» **Work instructions**: Within the entries below, find the portion that opens with the line containing "Caption: Twenty-three of" and closes with the line containing "Column: 41419_2024_6969_MOESM3_ESM.pdf-116-SH2B1". Retype that portion exactly and only.

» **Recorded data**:
Genes (24): GTSE1, S100B, WT1, RPS27, VRK1, GADD45A, DHCR24, CASP2, RAD23A, BUB1B, TTK, UBE2I, UBE2D1, NQO2, EP300, PTK2, DLGAP5, SGK1, MAPK1, LATS2, ZNF148, FTH1, CUL4A, SOX4
Column: 12920_2017_249_MOESM15_ESM.xls-p53_stability-Unnamed_0
Caption: our p53-related list were DEGs either in CN-AML or APL patient samples (Additional file **15**)  DEGs related to stability of p53 protein. (XLS 36 kb)

Genes (24): TADA2B, RUNX2, SP3, SP100, S100A6, HDAC4, GTF2B, ZNF148, BCL6, PTTG1, TFDP1, FTH1, MDM4, ID2, TOP1, DDX17, PADI4, E2F2, YEATS4, E2F8, ASF1A, H1-2, TOP2A, MEF2C
Column: 12920_2017_249_MOESM14_ESM.xls-p53_transcriptional_functioning-Unnamed_0
Caption: The co-activators and co-repressors DEGs of p53 transcriptional activity are presented in Additional file **14**  DEGs related to transcriptional functioning of p53. (XLS 37 kb)

Genes (218): CXCL1, EP300, SCO2, TP53BP1, GLIPR1, PTEN, LGALS3, S100A11, RGCC, CXCL12, SGK1, CCNA2, FHL2, TXN, CDC14B, PTTG1, HDAC4, PADI4, SCD, TIGAR, HGF, EPCAM, HPSE, SMAD1, ELANE, CD44, AHR, BUB1B, TOP1, HIPK1, PTK2, F2R, PSRC1, SERPINB2, AK1, FOXM1, MAD2L1, MXD1, CD34, LEF1, RAD23A, APP, PDE4D, ELK3, TGM2, S100B, ITGAM, PLAGL1, VDR, S100A4, CENPA, EPAS1, BCL6, IER3, SESN3, E2F8, SMAD7, BIRC5, SMC5, LAMTOR5, GTF2B, COL18A1, TOB1, THBS1, TP53INP2, STAT1, YWHAB, GTSE1, AGRN, ETS2, MMP9, RNF144B, CDKN1B, INHBA, KPNB1, KLF5, MAP3K20, TFDP1, TP53, ETS1, MDM4, PMAIP1, SIAH1, ID2, NQO2, SOD2, RAF1, THBD, RPS7, BUB1, BIK, SMG1, SERPING1, CDK7, VRK1, CEBPA, SESN2, MMP2, BTG3, CYFIP2, FTH1, NINJ1, RPS27, FLT3, YEATS4, CASP2, RUNX2, COMT, EID1, KLF4, CDK1, WT1, IRF5, BTG1, BCL2, CUL4A, DUSP11, PRODH, BCL2A1, LATS2, TADA2B, CLU, CDK6, PTGS2, BAG2, GADD45G, PAX5, TP53RK, E2F2, SUMO1, BID, EI24, PIK3R5, ASPM, TMEM97, TTK, UPP1, AURKA, SKP2, SP3, DHFR, BMI1, IGF1R, AKT3, MKRN1, DHCR24, S100A6, TNFRSF10C, PPP2R5A, PCNA, DUT, CCNA1, STEAP3, CASP1, H1-2, CCNG2, FOXO1, RRM2, REEP5, CDC20, PCLAF, TOP2A, CDC25A, RAD51, AURKB, VCAN, TNFSF10, TFAM, PRKCD, BCL2L11, CABLES1, RPS27L, ANLN, SP100, SLPI, GADD45A, TUBA4A, BEX2, WTAP, KRT18, NAP1L1, MAPK1, CCND2, CCNE1, BNIP3L, BCL2L1, CARM1, CCNB1, DUSP2, SOX4, NLRC4, ZNF148, MEF2C, YWHAE, DDX17, PRC1, UBE2I, UBE2D1, BLNK, VEGFA, JAG1, SLC6A6, ECT2, KIT, IRF8, DLGAP5, CCNB2, KAT2B, RAC1, ZMAT3, ASF1A, NFIC, SGTB, EGFR, EGR1, HMMR, CDH1, DCTN2
Column: 12920_2017_249_MOESM7_ESM.xls-comparison_of_DEGs-Unnamed_0
Caption: and their expression was correspondingly upregulated or downregulated in comparison to nBM (Additional file **7**)  Comparison of DEGs between CN-AML and APL. (XLS 39 kb)

Genes (9): GTF2B, PCNA, S100A11, RRM2, RAD23A, DUT, GADD45A, RAD51, CASP2
Column: 12920_2017_249_MOESM11_ESM.xls-DNA_repair-Unnamed_0
Caption: leukemias, including canonical p53 transcriptional targets important for DNA repair, like RRM2 (Additional file **11**)  DEGs related to DNA repair. (XLS 32 kb)
Paper: PMC8024321
Source: Rummagene, which extracts columns of genes from supplementary tables. Genes are given as human symbols even where the study used another organism, and not in the table's order.

Column: 41467_2021_Article_22206.nxml--Unnamed_5
Caption: Twenty-three of the **1**  Replication of whole blood VNTRs in independent cohortsGeneNBPF3TP53I3POMCPOLR1BCCDC66TBC1D7ZNF736RMDN1AS3MTLSSMYO15BMOB3CMSH3SAPCD2SNAPC1ZNF490FAM3BH1F0PTPRVPALKBH5SNHG16SCPEP1TRIM15
Genes (21): ALKBH5, AS3MT, CCDC66, FAM3B, H1-0, LSS, MOB3C, MSH3, MYO15B, NBPF3, POLR1B, POMC, RMDN1, SAPCD2, SCPEP1, SNAPC1, TBC1D7, TP53I3, TRIM15, ZNF490, ZNF736
Column: 41419_2024_6969_MOESM3_ESM.pdf-116-SH2B1
Genes (85): CACHD1, CDC42EP4, MDH1, SCG5, SFXN3, CRELD1, ACTL6A, TRAFD1, PDE12, SESTD1, APEX2, KRT24, BPGM, KMT2B, ZDHHC18, SRSF3, CCDC71, KREMEN2, PSMD11, GSTK1, SUSD1, AFG2A, CTSZ, LCE1C, GABARAPL1, FAM234B, SLC36A1, METAP2, PRKAB1, RPF2, MAPRE1, PRICKLE4, ZNF652, PIMREG, PHF19, SYNPO2, GALNT12, ADD1, HNRNPL, DDHD1, BRCA2, PLEK2, PITPNM2, MYPN, H2AX, DSN1, SNRNP200, SUDS3, IGF2R, TACSTD2, NCOA5, RNF4, WASF1, DDIAS, HSPE1, ARAP1, SKI, NUP153, SRP72, BTF3L4, KATNIP, NSUN2, DSG1, ANTXR1, DDX1, RDX, MCM8, DPF1, RUMY1, E2F8, IFI6, DDHD2, RBM3, RBMS2, UBR7, UTP6, CTIF, CBLB, NUP160, GALNT1, ERC1, TIAM1, NDFIP2, ATP6V1C1, HOXC12

Column: 41419_2024_6969_MOESM3_ESM.pdf-117-BID
Genes (88): FAM3C, RHOB, EIF1, PRKCI, CDKN1C, OVOL1, SLC25A36, FAT2, PODNL1, PAM, COL17A1, NSRP1, NIPAL1, SMAP2, ERCC2, EIF4G1, SNN, ZNF107, CNP, ACER1, RASL11B, TMEM161B, PPP1CC, SYS1, ZNF106, SPTBN1, PABPN1, REPS1, PFKFB3, RNF44, CCDC51, COG5, GPR87, TM9SF3, CLCN4, SOS1, MAD2L1, CERCAM, NOP2, SRFBP1, NEMP2, IL17RA, ZDHHC4, GGA2, F12, ATP2C2, TRAF4, CLEC2B, LIMK1, TMEM87A, TRAK2, RNF20, PROB1, TMEM45B, SLC25A42, CST6, PADI3, BRCA1, PPFIBP1, POLQ, CLTA, PCYOX1, TAX1BP1, NAPSA, GNL3, ABCF1, CLK2, FNBP4, SESN1, ZBTB47, AKAP8, EFS, ANAPC1, CLIP1, MARS2, SACM1L, STAU1, NCBP2, OTOP3, WNT7A, FAM180A, KLF9, ACSL1, AGAP6, CEP85, EMP3, ECT2, CD274

Column: 41419_2024_6969_MOESM3_ESM.pdf-117-PGLS
Genes (88): RBBP5, RASL11B, KLK6, NFE2L3, OBSL1, ERMP1, KLHL21, DGKA, WNK1, TUT7, WFDC5, ZNF257, GMIP, RBM12, TAF9B, DNAJC3, TLR3, HIGD1A, FYTTD1, GEMIN5, RAET1E, DLG3, ESYT1, PNPO, MIS18BP1, CLCN7, KRT17, UBE2J1, IER3, SLC12A4, ATP7B, STRBP, LPAR3, ARHGEF9, PARPBP, OBSCN, GDF15, RUMY4, VAPB, CLTB, EPRS1, YIPF3, ZNF266, ZBTB22, L1TD1, PDIA3, DDX52, LY75, ZBTB7B, FANCI, CUL4A, CUL2, PEX6, ETNK1, TRA2A, PI3, PPP6R1, FAM133B, PAXX, EIF2AK3, SESN3, FTH1, CTPS2, TBP, ABCF1, PRKD3, PACS2, PPP2R5D, BTBD3, CPAP, SYTL2, RTCA, CAMSAP3, SMCR8, ZNF100, CKB, PSMB8, ATXN1L, FBXO2, SETBP1, GEMIN2, VASN, SRRM2, NECTIN4, PSMA4, ZFYVE16, BTG2, PAQR3

Column: 41419_2024_6969_MOESM3_ESM.pdf-118-ZC3HAV1
Genes (83): TARDBP, PRAG1, FAM120B, GOLGA4, CSPP1, CYP26B1, SMC4, WSB1, DYRK2, PLEKHN1, INKA2, AGO2, IRX2, WLS, RNF19A, PIDD1, PPP4R3B, DHX33, EML4, ZXDC, LTAP1, CAMK2G, LRP3, CHD3, FARP2, BTAF1, TLCD2, MRPL10, SCLT1, RIOX2, HSPA2, NBR1, DNPH1, SIN3B, MVB12A, EIF2AK4, BTBD1, KRT77, FLNA, CNOT4, LYPLA1, DNASE2, CDCA8, CDK5RAP1, DNAJC5, GLI1, GPT2, VTI1A, TMEM245, MAPKAPK2, ZNF441, AADAT, KDM5C, GAPVD1, MEPCE, IQCB1, SCAF1, CLINT1, PRKDC, LTN1, MICB, ARFGEF1, SLC35C1, LRRC14, SLC38A2, BSDC1, MAPKBP1, FTSJ3, DIS3L2, POFUT2, N4BP2L2, DAPP1, HOXA1, ZNF311, CLDN12, KLK11, RASSF9, IL36G, TPGS1, SPTAN1, GBP1, CCNJ, UBAC2

Column: 41419_2024_6969_MOESM3_ESM.pdf-118-DPM3
Genes (85): NPAS2, FMNL2, TCF7L1, SH3BP2, DNAJB12, UBC, ARAP3, ZNF862, PLAU, MPRIP, APOL1, EVC, PPP4R2, C2orf69, USP7, DDX21, PLD1, USP22, NKIRAS1, NRDC, NUP88, LDHD, EIF2S2, IRS2, AFAP1L1, JDP2, MTFR2, S100A16, CEP131, APAF1, LY6G6C, RBMS1, PPARD, PIP4K2A, AMZ2, TUBGCP2, RAD54L2, TSPAN13, FBXW5, RUMY2, ZDHHC20, MITF, CENPL, FBH1, HNRNPH1, XPR1, RABEP1, POLD4, FOXC1, CFAP97, PCDHGA12, KLHL8, AHSA1, VPS37B, CAVIN3, CNOT6, CRIP2, RAB15, REEP6, CPLANE1, IL22RA1, SLC38A9, ARHGEF37, ARL4D, SMCHD1, PRAF2, PPP2R2D, PLEKHF1, MRPL19, GLI1, FYCO1, LZTS2, TBL1X, CNN3, METTL21A, MPHOSPH9, HRAS, LDAF1, EPN3, RRP7A, TRIM37, ITGB6, RAP2C, IMMT, RANBP6

Column: 41419_2024_6969_MOESM3_ESM.pdf-119-PPDPF
Genes (84): NOTCH3, ACP1, DENND1A, ASTE1, CAPRIN2, CASP1, PI3, MID1, VRK1, CYP27C1, GGA1, TIPE1, PNKP, TLN2, CCNL2, UBR5, DSN1, SLC1A6, DLC1, SPARC, OAZ1, UFM1, VPS37C, SDHC, ZNF792, SCAPER, ELOF1, SOX15, NAPRT, RPL27A, EIF4EBP1, ZNF668, VPS16, ZNF319, PXDC1, AGAP1, ZMIZ2, SCAND1, LIMK2, ING5, ARHGAP26, SYT7, EZR, CREB1, GNA12, DDX31, AAR2, RPL22, PTEN, CD2AP, TRAPPC3, WDR75, CD46, SEC14L1, GABARAPL2, VPS25, TPR, ATP10B, TFAP4, DHX29, TMEM223, VAMP2, ALCAM, FBXO28, ZNF619, RCOR2, NPIPB15, TUBB2A, DPP8, TUBGCP6, STAT3, MAPK8, PSD3, EREG, SYNE1, MED1, MTDH, CEP162, CHDH, TGIF1, CYP4F12, PRSS12, TRAFD1, TIGD2

Column: 41419_2024_6969_MOESM3_ESM.pdf-119-TMED7
Genes (86): ADAMTS4, BICDL1, POM121, SACK1C, RYR1, G0S2, ZNF750, RTL6, NDFIP1, VPS9D1, TENM3, FAM219B, SNX5, ZNF24, POC1A, NKPD1, MYH14, BLNK, DHRS3, H2AJ, ZBED6, PSTPIP1, PARP2, PCGF3, SUN1, XBP1, YY1, NQO1, ANKRD33B, VPS8, RAPGEF5, PHIP, PYGL, KRT80, XPC, PLCD1, GTF3C4, KIAA1958, BRD3OS, PHYKPL, TMEM135, MXD1, GID4, MTMR2, GAPVD1, CCNF, MRM2, POLD3, STRAP, LTB4R, TUBGCP6, MLH1, HNRNPK, AKAP12, RAB12, MGAM, STRADA, CEBPZ, NOP10, LMLN, RTN4IP1, KIF5B, KLF8, GAR1, FDPS, NPM1, SIRT3, NLGN4Y, TINF2, DIS3L, AIMP1, XKR8, NOTCH3, TULP4, FXYD5, GPSM1, EWSR1, PARP9, STK38, CORO1B, TMEM50A, SLC25A27, ZNF680, TBC1D8B, PIK3CB, PLIN4

Column: 41419_2024_6969_MOESM3_ESM.pdf-120-AP1S1
Genes (86): ARHGAP31, P2RX7, TMEM123, HUNK, NAPG, NUFIP2, ZCCHC3, METTL26, MICAL2, COX10, TRIM33, MAN1A2, THOC3, CSGALNACT2, CTBP1, B3GNT4, RILPL1, CAMSAP3, LMAN1, MRPL42, MDGA1, MIER1, SLC16A14, XRN1, SLC16A6, ZNF512B, VIPR1, CD1D, PDLIM4, UPK3B, MFN2, PSMD3, PRDM2, KCTD15, APLN, CLPTM1, TFAP2E, FAM13B, AASS, FDFT1, SIX4, TRIM32, PTCD2, TBC1D22A, ENY2, SHANK3, IGF1R, PITX2, NBAS, SPCS3, CARD6, WDR37, LTB4R2, TPPP3, ACY1, NOC3L, DNAJC6, TPD52L1, ITSN2, TOP6BL, SENP5, PAPOLA, AFG2A, TNFSF10, SEC24B, DBI, ZC3H11A, NLRC5, GSR, TSC2, RND3, LRRFIP1, LAMB2, RNF123, TMF1, DLL1, SENP2, KHSRP, TNPO1, TMEM9, TLR3, ZNF845, LCOR, SPPL2B, CDK7, UBASH3B

Column: 41419_2024_6969_MOESM3_ESM.pdf-120-ATP6V0B
Genes (83): FIS1, SLC11A2, EIF3D, AP3D1, CEP85, CHD8, MROH6, NGEF, MFN2, LRIG1, SEPHS1, IL11, VHL, ELF3, PERP, MIB1, ATP5IF1, GRIP1, CLDN7, NDRG3, FANCD2, NOC3L, BARD1, ATG5, UBP1, SPCS3, PLA2G4A, CUL3, CORO1C, MAP3K1, SPRED1, MRPS7, PUF60, KCNJ15, DUSP9, C2orf81, FADS1, COPZ2, COPRS, EIF2D, CARD11, CRCT1, ZFYVE1, CDK2, REEP5, RHBDL2, ERI1, NDEL1, TKFC, ANXA5, LIN54, PDLIM1, CCDC138, ALDH1A3, TSPAN3, PMF1, MON2, STK4, TCAF2, MAPK8, MICB, ZNF740, NOC4L, SMAD5, TAF1C, BIK, ATAD2B, STX17, PSMD12, ACE2, SATB1, GSE1, SEC14L2, HYCC2, NUP54, CDC42EP1, GOLGA7B, CHMP1B, ATP1B1, CAB39, PPP6C, MOXD1, GCH1

Column: 41419_2024_6969_MOESM3_ESM.pdf-121-CD109
Genes (81): GSTO2, CD14, ARHGEF40, ALKBH1, ZNHIT2, TMEM231, GALNT2, SIRAL1, AKT1, FAM78A, PMPCB, FDXR, ZNF358, KCTD13, HGS, PNKD, KCMF1, BRWD1, AKR1C1, ALKBH4, PTGFRN, ARIH2, DEGS2, EP400, EIPR1, BRI3, PHC3, CERS3, RALGDS, SCN4B, BRD9, C8orf58, TRIM69, CHKA, IDH1, CCDC15, AMDHD2, MXI1, FDPS, UBE2L6, DTX4, SUMO3, DHRS9, PRDX2, ARHGEF37, CHTF8, SULT1E1, RRP15, ACD, CUEDC1, SYNPO, DPM1, DAP, HYCC1, NCAPD2, BTN3A2, COA7, CTSH, PLCB2, TAPBP, SCNN1B, HIPK2, IFI44, TPX2, ATXN2, TAF13, TYW3, NPAT, PROM2, DPH6, XRCC4, PAQR7, IMP4, MNMIP1, TIMCC, ZFP91, ERP29, FAM76A, QTRT2, NAV1, DNAJC2

Column: 41419_2024_6969_MOESM3_ESM.pdf-121-RABGGTA
Genes (86): NDUFAB1, EIF1AX, IPPK, MRPS21, PODXL, ZNF488, CYB5R5, TRIM32, EZH1, TAGLN, RPL41, STT3B, ATXN10, UBE3C, CHTF8, ANGPTL4, HACD2, CAPN14, IL1R1, TROAP, POLR3D, ADCY3, SEMA4B, STRIP1, H2AZ2, SARAF, RBPJ, ARPP19, WNT10B, EPB41, CDK16, LGR4, RNF215, HSPA4L, ABL2, GALR2, PIEZO1, MNT, ANKRD28, UBASH3B, SAE1, PTMS, KIF1C, CCDC77, KCNIP3, RAD21, SUN2, HAGH, NSG1, TMX1, GFM1, SUB1, SLC4A2, NRIP3, HERC4, RTL10, PSAT1, EFTUD2, WDR82, EIF4EBP1, HNRNPLL, TFAP2C, GJB6, AMIGO2, UTP20, PHF20, LRSAM1, DCP1B, C5orf22, STAT1, RMI2, SLC30A1, ENAH, SNX13, JRK, SLC19A2, CA12, CERCAM, NAV2, OAS2, MTCL2, TMEM203, NONO, UGCG, CSNK1G1, VIPAS39

Column: 41419_2024_6969_MOESM3_ESM.pdf-122-MED29
Genes (81): NBPF1, NMI, ADAMTSL5, SPC24, ROM1, DNAJB2, STXBP5, ATG5, CLUH, NME4, ZNF790, TVP23B, POLE2, DNAJA1, ZNF774, MMAA, RNASEH2B, ZNF146, WDR46, ELOVL4, DIAPH2, SMPD1, CRB3, CCDC150, SLC43A1, KDM4D, PPRC1, IGFBP4, MAOA, CWC25, SMPD4, PLA2G4A, GLYR1, TJP1, SRPK1, HEXD, DTX3, PKIB, INTS12, NSDHL, ECH1, LENG9, NUDT22, PRICKLE3, COPS7B, N4BP3, RAD54B, WASHC4, GOLGA7, SPAG9, FYRD1, ENAH, DLGAP5, ADCY7, ACBD5, GSS, SAR1A, SAPCD2, SHROOM3, CCT3, FAT1, CCNQ, NEURL1B, BLOC1S5, CAPN7, MTHFD2, PIK3CB, VPS72, BAP1, ARHGAP17, ITPR2, CCNG2, PPP6R2, MTHFR, DNAJC3, DNAH14, EHD2, STAT6, MNAT1, RPL38, PTPN23

Column: 41419_2024_6969_MOESM3_ESM.pdf-122-CASP8
Genes (88): MISP, BBLN, SKIDA1, DTYMK, ZNF219, C1D, PABPC4, ZNF217, ZNF503, BZW1, AMMECR1L, NMU, ENOX2, LZTR1, GPT2, PTAFR, TOB1, HDAC6, TTF1, KDM2A, RAB4B, CSRNP3, ZNF736, ETF1, MSH2, ADNP, REPS1, TARDBP, SGO1, GSDME, RAB3B, RAB17, ESCO2, LACC1, ANKRD18A, BST2, WWC1, USF3, SH3BP5L, NAP1L4, TNFSF12, MND1, TESK2, TARS1, ABCA7, EIF5B, CCNL2, IPO8, VAC14, LCORL, FCHO1, NOL3, ADSL, SLC25A36, ANKRD36C, FNBP1L, LPCAT3, CDC123, NPTN, PFKP, CTPS1, SNX19, ERO1B, ZFP36L2, DOCK3, NES, RASL10B, CKAP2, CEL, CLCF1, NUP205, ZNF91, SUV39H2, MIS12, FBXO42, ZNF292, SPIN1, ATL2, ZC3H15, TEDC1, NUDT15, PFKM, MIX23, PTPRJ, DLG5, CDC42SE2, CYP4B1, CHP1

Column: 41419_2024_6969_MOESM3_ESM.pdf-123-HOXC11
Genes (85): FBXL15, WTAP, SAMHD1, IMMP2L, XRCC2, TCOF1, ASF1B, ATP5F1D, RTCA, TMEM39A, BCLAF1, TP53I13, IQGAP1, NUS1, TTC27, OPLAH, BRME1, CDH1, ARHGAP11B, PDE5A, ABI1, DNAJB1, INKA1, FAXC, AQP9, MAPRE2, HACL2, ZNF70, APCDD1, PID1, NPIPB4, SACK1F, NCLN, ADAMTS14, B3GNT8, DHCR24, CPT1A, GNAQ, ZNF548, SLC25A23, DDX18, CYB5A, ZWILCH, FBL, PRRT1, CEP170, UGCG, ZNF518A, HIPK1, NTM, GNAL, ALKBH2, PDE4A, ORAI2, FLRT3, BORCS5, USP20, STEAP1B, SNX1, KLHL22, ZNF16, ANKRD27, PDXK, HEBP2, ZNF500, STARD7, GNA15, USH1G, RMND5B, RGS14, TGIF2, CBLL1, ELL, ARK2C, MRPL44, WASHC1, SPR, MINK1, SMIM20, MVB12B, BCAR1, OPA1, CCNK, LRATD1, DIP2A

Column: 41419_2024_6969_MOESM3_ESM.pdf-123-KDELR2
Genes (83): PER3, RAB28, IL4R, NCS1, ATIC, ANXA1, KLHDC7B, GATD1, DRAM1, ULK3, KRT6A, PLOD1, TRAIP, PEF1, DAPK2, NPIPB15, WRNIP1, TTC27, MELTF, FN3KRP, TIMM44, DNAJC9, MBNL1, SON, RSU1, ZNF600, HEATR1, ZNF384, GRK3, BPNT2, PDXDC1, OIP5, TRAF3, KLC2, CDCA3, FLG, SCML1, CHAF1B, MTRFR, TMED2, TTLL3, STN1, SLC39A6, RASSF8, DAPP1, P2RY2, HMG20A, WASHC4, EHBP1L1, HECTD2, SETX, PICALM, SF3A1, RHBDF1, MCHR1, CDK5RAP2, MCM6, NLRP10, CTNS, DCTD, POLD2, EMC8, GPR157, EDEM1, LAMB4, MGAT1, UBR1, SLC35D1, MYDGF, NFYB, WASHC5, DARS1, LGALS9C, TMEM140, FNIP1, TMEM9, CDK19, SIX4, COL16A1, SNRPA, CCNB1, MAN2B1, RPIA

» **Answer for this exercise**:
Caption: Twenty-three of the **1**  Replication of whole blood VNTRs in independent cohortsGeneNBPF3TP53I3POMCPOLR1BCCDC66TBC1D7ZNF736RMDN1AS3MTLSSMYO15BMOB3CMSH3SAPCD2SNAPC1ZNF490FAM3BH1F0PTPRVPALKBH5SNHG16SCPEP1TRIM15
Genes (21): ALKBH5, AS3MT, CCDC66, FAM3B, H1-0, LSS, MOB3C, MSH3, MYO15B, NBPF3, POLR1B, POMC, RMDN1, SAPCD2, SCPEP1, SNAPC1, TBC1D7, TP53I3, TRIM15, ZNF490, ZNF736
Column: 41419_2024_6969_MOESM3_ESM.pdf-116-SH2B1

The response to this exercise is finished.